En cuanto al artículo sobre el artículo de Reynaldo (bienvenido el “metaarticulismo”), da para mucho el tema. Hace solo 4 días hice el viaje Habana-Madrid con nuestro admirado Reynaldo González (por cierto, me regaló una joya, un libro que tú disfrutarías muchísimo: la nueva edición de su clásico “Contradanzas y latigazos”, una maravilla de edición, ilustrada con grabados magníficos: Letras Cubanas, 2012); en fin, hicimos el viaje juntos, y, por supuesto, le comenté su artículo, que yo también había paladeado unos días antes. Ya sabes que el lenguaje, en general, y el cubano, en particular, es una de mis pasiones. Lo felicité y añadí a su repertorio de frases nuestras (contemporáneas) algunos que me fascinan: “fulano se cree cosas” (de las más enigmáticas y pintorescas: sucedáneo popular de las pedantes “pedantería”, “diletancia”, “altanería”); o “fulano está escapao” (muy popular entre los jóvenes”) y nos reímos glosando el “le metió lo que le metió”, tan recurrido. En fin, que gozamos el viaje. Pero no había yo caído -y creo que el maestro Reynaldo tampoco- en los peligros que adviertes, tan sagaz como siempre.
Cierto que el lenguaje se va impregnando de giros y modismos, algunos de misterioso origen, otros impuestos por “los poderes reales” en el reino del habla: la práctica (más bien, la pragmática) y las costumbres. En ambos registros, el poder de la música popular cubana, desde las plataformas mediáticas, es inmenso, de ahí que el Tosco, Formell, David Calzado y compañía, tengan más influencia en el habla popular de mis hijos que Carpentier, Luisa Campusano o Ana Cairo. Y ojo: legítimamente. Es absolutamente real el peligro que adviertes sobre el clasismo lingüístico. Tan antinatural y falseado es el ampuloso lenguaje “oficial” (yo siento el mismo extrañamiento ante el engominado “compañero” que ante el turístico “señor” de las últimas décadas): habría que dedicar un artículo, extenso, solo al uso del vocativo en los cubanos, que (y lo digo por mí) somo “vocativo-dependientes”.

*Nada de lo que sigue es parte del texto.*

# Cardiolipin Biosynthesis CL(10:0/10:0/i-18:0/i-20:0) (SMP0597658)

Organism: Rattus norvegicus
Category: Metabolite Pathway / Metabolic
Propagated by homology from SMP0175825

## Summary
Cardiolipin (CL) is an important component of the inner mitochondrial membrane where it constitutes about 20% of the total lipid composition. It is essential for the optimal function of numerous enzymes that are involved in mitochondrial energy metabolism (Wikipedia). Cardiolipin biosynthesis occurs mainly in the mitochondria, but there also exists an alternative synthesis route for CDP-diacylglycerol that takes place in the endoplasmic reticulum. This second route may supplement this pathway. All membrane-localized enzymes are coloured dark green in the image. First, dihydroxyacetone phosphate (or glycerone phosphate) from glycolysis is used by the cytosolic enzyme glycerol-3-phosphate dehydrogenase [NAD(+)] to synthesize sn-glycerol 3-phosphate. Second, the mitochondrial outer membrane enzyme glycerol-3-phosphate acyltransferase esterifies an acyl-group to the sn-1 position of sn-glycerol 3-phosphate to form 1-acyl-sn-glycerol 3-phosphate (lysophosphatidic acid or LPA). Third, the enzyme 1-acyl-sn-glycerol-3-phosphate acyltransferase converts LPA into phosphatidic acid (PA or 1,2-diacyl-sn-glycerol 3-phosphate) by esterifying an acyl-group to the sn-2 position of the glycerol backbone. PA is then transferred to the inner mitochondrial membrane to continue cardiolipin synthesis. Fourth, magnesium-dependent phosphatidate cytidylyltransferase catalyzes the conversion of PA into CDP-diacylglycerol. Fifth, CDP-diacylglycerol--glycerol-3-phosphate 3-phosphatidyltransferase synthesizes phosphatidylglycerophosphate (PGP). Sixth, phosphatidylglycerophosphatase and protein-tyrosine phosphatase dephosphorylates PGP to form phosphatidylglycerol (PG). Last, cardiolipin synthase catalyzes the synthesis of cardiolipin by transferring a phosphatidyl group from a second CDP-diacylglycerol to PG. It requires a divalent metal cation cofactor.

## References
PMID 15057822, PMID 22673903, PMID 15489334, PMID 15632090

En fin, que es un tema apasionante. No debemos confundir argot y jerga con fraseología, ni condenar, a priori, todo aquello que venga de las periferias, tierra fértil para la creatividad y la mutabilidad lingüísticas. Releyendo Contradanzas y latigazos, del propio Raynaldo, quedan claro los aportes que hicieron los negros esclavos y los criollos descendientes, periferia verbal cubana hasta el siglo XIX, al habla cubana, y como las clases altas ya se quejaban (Cecilia Valdez es un rosario de quejas en este sentido) de la “contaminaciones” que llegaban desde estos ejercicios coloquiales (el español curro de origen sevillano y el español negro de diverso origen). A mí, en tanto hablante, me fascina la capacidad creativa de los cubanos, y el “olfato” de los músicos populares para captar esa riqueza colectiva: “ese es tu maletín” lleva una carrera meteórica, aunque lo he escuchado más en sentido negativo: “ese no es mi maletín”.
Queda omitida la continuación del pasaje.